Maggie pulled away. How did Maureen know that Maggie’s latest obsession was adding ranch to everything?

Before she could ask, Ferris moved to the front of the crowd.

Polly leaned in close. “He looks suspiciously happy tonight.”

“He must have exciting news to share.” And she hoped like hell it was that the missing women had been found.

“Hmm.” Polly didn’t trust people easily. Especially men. But if you were going to trust anyone, it was Ferris. He was like a big teddy bear.

“Good evening, everyone.” Ferris smiled at the crowd. When his eyes settled on Maggie, they widened. “Maggie Sinclair. You’re back?”

Her cheeks bloomed, and she suddenly wanted to sink into the floor. Attention was not her friend.

“What a nice surprise,” he continued.

Polly, being the best friend in the universe, shouted, “What about me?

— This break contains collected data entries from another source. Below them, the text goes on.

CDC27 interacts with BRD2 (BioGRID) [PMID 30554943]; BRD3 (BioGRID) [PMID 30554943]; BRD4 (BioGRID) [PMID 30554943, 31239290]; BUB1B (IntAct/DIP/BioGRID/HPRD) [PMID 10477750, 11030144, 18722180, 20212161, 20360068, 20951947 and 22 more]; BUB3 (IntAct/BioGRID) [PMID 21926987, 22193957, 27114510, 28514442, 32076268, 32152539 and 2 more]; C16orf87 (IntAct/BioGRID) [PMID 28514442, 33961781]; C9orf78 (BioGRID) [PMID 35241646]; CAPZB (BioGRID) [PMID 35271311]; CASP3 (HPRD) [PMID 9618490]; CCDC125 (IntAct/BioGRID) [PMID 30021884]; CCL4 (BioGRID) [PMID 32076268]; CCNA2 (BioGRID) [PMID 19483727, 32076268]; CCNB1 (BioGRID) [PMID 12097298, 16479161, 16921029, 20733055, 25750436, 32076268 and 1 more]; CCND1 (IntAct/DIP/BioGRID) [PMID 20439707]; CCNF (BioGRID) [PMID 36114006]; CDC16 (IntAct/DIP/BioGRID/HPRD) [PMID 7736578, 9356466, 9405394, 9628895, 10318877, 10477750 and 30 more]; CDC20 (IntAct/DIP/BioGRID/HPRD) [PMID 9628895, 9637688, 9734353, 9736712, 9811605, 12196507 and 62 more]; CDC23 (IntAct/DIP/BioGRID/HPRD) [PMID 10318877, 10500174, 10922056, 12956947, 14657031, 16364912 and 25 more]; CDC26 (IntAct/DIP/BioGRID/HPRD) [PMID 10922056, 12956947, 14657031, 16364912, 16648845, 20360068 and 10 more]; CDC5L (IntAct/BioGRID) [PMID 20467437]; CDCA3 (BioGRID) [PMID 33961781]; CDCA5 (IntAct/DIP) [PMID 21186364]; CDCA8 (BioGRID) [PMID 32934012]; CDH1 (IntAct/BioGRID) [PMID 20686030, 20802534, 20951947, 22539978]; CDK7 (IntAct) [PMID 29568061].
CDC27 interacts with CDKN1A (BioGRID/HPRD) [PMID 17679094]; CFAP97 (IntAct/BioGRID) [PMID 26496610]; CFTR (IntAct) [PMID 36012204]; CHD8 (IntAct/BioGRID) [PMID 26496610]; CKB (BioGRID) [PMID 32152539]; CKS1B (BioGRID) [PMID 20733051]; CLIC1 (BioGRID) [PMID 32152539]; COMT (IntAct/BioGRID) [PMID 25416956]; CREBBP (BioGRID) [PMID 19826003, 21454660]; CSNK2A2 (BioGRID) [PMID 35831314]; CTNNB1 (BIND/BioGRID) [PMID 15304487, 16510875]; CUEDC2 (BioGRID) [PMID 21743465, 23776205]; CUL9 (BioGRID) [PMID 33705438]; DAB2IP (BioGRID) [PMID 34775484]; DCLRE1C (IntAct/BioGRID) [PMID 26186194, 28514442]; DCPS (BioGRID) [PMID 21988832]; DCTN1 (BioGRID) [PMID 34079125]; DCX (BioGRID) [PMID 35952650]; DYRK1A (BioGRID) [PMID 31024071]; E2F1 (BIND/BioGRID) [PMID 10766737, 11799066, 11799067, 25368385]; E2F2 (BIND) [PMID 10766737]; E2F3 (BIND) [PMID 10766737]; E2F4 (BIND) [PMID 10766737, 11799066, 11799067, 15525513, 15782160]; EGLN3 (BioGRID) [PMID 26972000]; EIF2B2 (BioGRID) [PMID 35831314].
CDC27 interacts with EIF3C (BioGRID) [PMID 35831314]; EIF6 (BioGRID) [PMID 34079125]; ELMO1 (BioGRID) [PMID 26882976]; ELMO2 (BioGRID) [PMID 26882976]; EMILIN1 (BioGRID) [PMID 17609108]; ENO1 (BioGRID) [PMID 32152539]; EP300 (BioGRID) [PMID 33742100]; EPHX1 (BioGRID) [PMID 35831314]; EPN3 (BioGRID) [PMID 26186194]; ESR1 (BIND/IntAct/BioGRID) [PMID 15304487, 31527615]; ESR2 (BioGRID) [PMID 29509190]; ETS2 (BIND) [PMID 12637547]; EZH2 (BioGRID) [PMID 36517590]; FBXO43 (BioGRID) [PMID 25161877]; FBXO5 (IntAct/DIP/BioGRID) [PMID 16921029, 17719540, 18662541, 21454540, 23708001, 26083744 and 3 more]; FDPS (IntAct/BioGRID) [PMID 28514442]; FOXE1 (IntAct/BioGRID) [PMID 25609649]; FOXM1 (BioGRID) [PMID 18573889, 32076268]; FOXO3 (IntAct/BioGRID) [PMID 25609649]; FOXP3 (IntAct/BioGRID) [PMID 25609649]; FOXQ1 (IntAct/BioGRID) [PMID 25609649]; FYN (IntAct) [PMID 17474147]; FZR1 (BIND/IntAct/DIP/BioGRID/HPRD) [PMID 9734353, 9811605, 10500174, 11340163, 12097298, 12797865 and 34 more]; GATA4 (BioGRID) [PMID 35182466]; GKN1 (BioGRID) [PMID 21988832].
CDC27 interacts with GMNN (DIP/BioGRID) [PMID 23708001, 32076268]; GRAP2 (IntAct/BioGRID) [PMID 26186194, 28514442, 33961781]; GRB2 (IntAct) [PMID 17474147]; GSTP1 (BioGRID) [PMID 32152539]; H1-0 (BioGRID) [PMID 35271311]; H1-1 (IntAct/BioGRID) [PMID 30021884]; H2AZ1 (BioGRID) [PMID 35271311]; H2BC21 (BioGRID) [PMID 35271311]; H2BC3 (BioGRID) [PMID 32076268]; H3-3A (BioGRID) [PMID 36089195]; H3-3B (BioGRID) [PMID 36089195]; H3C1 (IntAct/BioGRID) [PMID 29568061, 36089195]; H3C10 (IntAct/BioGRID) [PMID 29568061, 36089195]; H3C11 (IntAct/BioGRID) [PMID 29568061, 36089195]; H3C12 (IntAct/BioGRID) [PMID 29568061, 36089195]; H3C2 (IntAct/BioGRID) [PMID 29568061, 36089195]; H3C3 (IntAct/BioGRID) [PMID 29568061, 36089195]; H3C4 (IntAct/BioGRID) [PMID 29568061, 36089195]; H3C6 (IntAct/BioGRID) [PMID 29568061, 36089195]; H3C7 (IntAct/BioGRID) [PMID 29568061, 36089195]; H3C8 (IntAct/BioGRID) [PMID 29568061, 36089195]; H4C1 (BioGRID) [PMID 30804502]; H4C11 (BioGRID) [PMID 30804502]; H4C12 (BioGRID) [PMID 30804502]; H4C13 (BioGRID) [PMID 30804502].
CDC27 interacts with H4C14 (BioGRID) [PMID 30804502]; H4C15 (BioGRID) [PMID 30804502]; H4C16 (BioGRID) [PMID 30804502]; H4C2 (BioGRID) [PMID 30804502]; H4C3 (BioGRID) [PMID 30804502]; H4C4 (BioGRID) [PMID 30804502]; H4C5 (BioGRID) [PMID 30804502]; H4C6 (BioGRID) [PMID 30804502]; H4C8 (BioGRID) [PMID 30804502]; H4C9 (BioGRID) [PMID 30804502]; HECTD1 (BioGRID) [PMID 33711283]; HECW2 (BioGRID) [PMID 24163370]; HHEX (BioGRID) [PMID 27097363]; HMGA1 (BioGRID) [PMID 35271311]; HOXC10 (BioGRID/HPRD) [PMID 12853486]; HOXD13 (BioGRID) [PMID 27097363]; HSF2 (BioGRID) [PMID 20937767]; HSPA8 (BioGRID) [PMID 32687490]; ID2 (BioGRID) [PMID 35440621]; JUN (BIND) [PMID 15546613]; KIF18A (BioGRID) [PMID 32076268]; KIF2B (IntAct/BioGRID) [PMID 28514442, 33961781]; KMT2A (BioGRID) [PMID 32076268]; KRAS (BioGRID) [PMID 34079125]; LAMTOR2 (BioGRID) [PMID 33961781].
CDC27 interacts with LAMTOR3 (BioGRID) [PMID 33961781]; LNP1 (BioGRID) [PMID 27097363]; LRRK2 (IntAct) [PMID 31046837]; MAD1L1 (BioGRID) [PMID 22100920]; MAD2L1 (IntAct/DIP/BioGRID/HPRD) [PMID 9356466, 9628895, 9637688, 9736712, 11707408, 17443180 and 25 more]; MAD2L1BP (BioGRID) [PMID 22100920]; MAD2L2 (IntAct/BioGRID) [PMID 17719540, 23007861]; MAGIX (IntAct/BioGRID) [PMID 26186194, 28514442, 33961781]; MAP1LC3B (BioGRID) [PMID 31006538]; MAPRE3 (BioGRID) [PMID 34079125]; MBD2 (BIND) [PMID 14633992]; MCPH1 (BioGRID) [PMID 22139841]; MDC1 (BioGRID) [PMID 17827148, 19826003, 22942284]; MIB1 (BioGRID) [PMID 24239288]; MRFAP1L1 (BioGRID) [PMID 33961781]; MVP (BioGRID) [PMID 35831314]; MXI1 (BioGRID) [PMID 28404789]; MYC (BioGRID) [PMID 29467282]; NBR1 (BioGRID) [PMID 33545068]; NCK1 (IntAct) [PMID 17474147]; NCL (BioGRID) [PMID 26344197]; NCOA3 (BIND) [PMID 15788656]; NCOR1 (BIND) [PMID 15531890, 15788656]; NCOR2 (BIND) [PMID 15531890]; NEK2 (IntAct/BioGRID) [PMID 16648845, 25673878, 29863498, 32076268, 35271311, 36736316].
CDC27 interacts with NEK3 (BioGRID) [PMID 36736316]; NINL (BioGRID) [PMID 17403670]; NOTCH1 (IntAct/BioGRID) [PMID 23022380]; NR2C2 (BioGRID) [PMID 30463901]; NTRK1 (BioGRID) [PMID 25921289]; NUCKS1 (BioGRID) [PMID 35271311]; NUDT5 (BioGRID) [PMID 32152539]; NUMA1 (BioGRID) [PMID 35271311]; NUP98 (BioGRID) [PMID 27097363]; PABPC4 (BioGRID) [PMID 33259899]; PAXIP1 (BioGRID) [PMID 22990118]; PCNA (BioGRID) [PMID 21700221]; PENK (IntAct/BioGRID) [PMID 26186194, 28514442, 33961781]; PGAM1 (BioGRID) [PMID 32152539]; PHF8 (BioGRID) [PMID 23979597]; PIK3R1 (IntAct) [PMID 17474147]; PIN1 (BIND/BioGRID/HPRD) [PMID 9499405, 10037602]; PLEKHA4 (BioGRID) [PMID 31091453]; PLEKHA5 (BioGRID) [PMID 35952650]; PLK1 (IntAct/BioGRID) [PMID 25659891, 32076268, 32707033]; POU2F3 (BioGRID) [PMID 33961781]; PPM1G (BioGRID) [PMID 35831314]; PPP2CA (BioGRID) [PMID 26811472]; PPP2R5A (BioGRID) [PMID 26811472]; PPP5C (BioGRID/HPRD) [PMID 9405394].
CDC27 interacts with PRKN (BioGRID) [PMID 35256949, 35509820]; PSMA5 (BioGRID) [PMID 34831298]; PTEN (IntAct/BioGRID) [PMID 21241890]; PTTG1 (IntAct/DIP/BioGRID) [PMID 16479161, 16921029, 21186364, 27114510, 35440621]; PYCR2 (BioGRID) [PMID 35271311]; PYM1 (BioGRID) [PMID 32152539]; RAB5B (IntAct/BioGRID) [PMID 26496610]; RABEP2 (BioGRID) [PMID 33961781]; RB1 (BioGRID/HPRD) [PMID 7756179, 17187060]; RBBP5 (BioGRID) [PMID 32076268]; RBL2 (BIND) [PMID 10766737, 15525513, 15861133]; RBPJ (IntAct/BioGRID) [PMID 25609649]; RCHY1 (BioGRID) [PMID 34091597]; RECQL4 (BioGRID) [PMID 29229926]; REV1 (BioGRID) [PMID 23287467]; RHOB (BioGRID) [PMID 34079125]; RNF19B (IntAct/BioGRID) [PMID 28514442, 33961781]; RPL5 (BioGRID) [PMID 26344197]; RPS13 (BioGRID) [PMID 32152539]; RPS14 (BioGRID) [PMID 35952650]; RPS27A (DIP) [PMID 20439707]; RRM2 (IntAct/BioGRID) [PMID 26186194, 28514442, 33961781]; RSBN1 (IntAct/BioGRID) [PMID 28514442]; SH3KBP1 (IntAct/BioGRID) [PMID 19531213, 28514442, 33961781]; SIRT2 (IntAct) [PMID 22014574].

I’m back too.”

“You never went anywhere.”

“So I have to go somewhere to get a big hello?”

The mayor chuckled and turned back to the crowd.

Maggie bumped Polly’s shoulder—a silent thank-you.

Maureen suddenly held out a flask. “Here. You might need this.”

“Why would I—”

“Trust me.”

Still frowning, she took the flask but didn’t open it.

Then, like clockwork, the door beside the stage opened and Ethan stepped in, closely followed by the other four members of his team.

Her fingers tightened on the flask.

“Shit.”

Maggie barely registered Polly’s curse. She was too focused on him.

Out there on the street, she’d tried not to stare.

Now, she could see everything.

His beautiful green eyes, which had always reminded her of that moss on the bottom of shallow water. The way his gray shirt stretched over his broad chest. And his lips… God, his lips. They’d always been beautiful. Wide and soft and so incredibly kissable.

Her belly flopped.

He looked at her, and she knew that had she been standing, she would have caved to the floor. That’s what one glance from Ethan Moore did to her. What it had always done.

The mayor continued to talk, but she barely heard a thing he said. At least until Polly shifted forward on her seat and called out, “What did you say?”

The mayor cleared his throat. “I said, that due to the recent missing people and the increased crime in our town over the last few years, Ethan Moore and his team will be forming an elite search and rescue team to get this town safe again.”

Maggie’s jaw dropped, and she looked back at Ethan to see his eyes directly on her.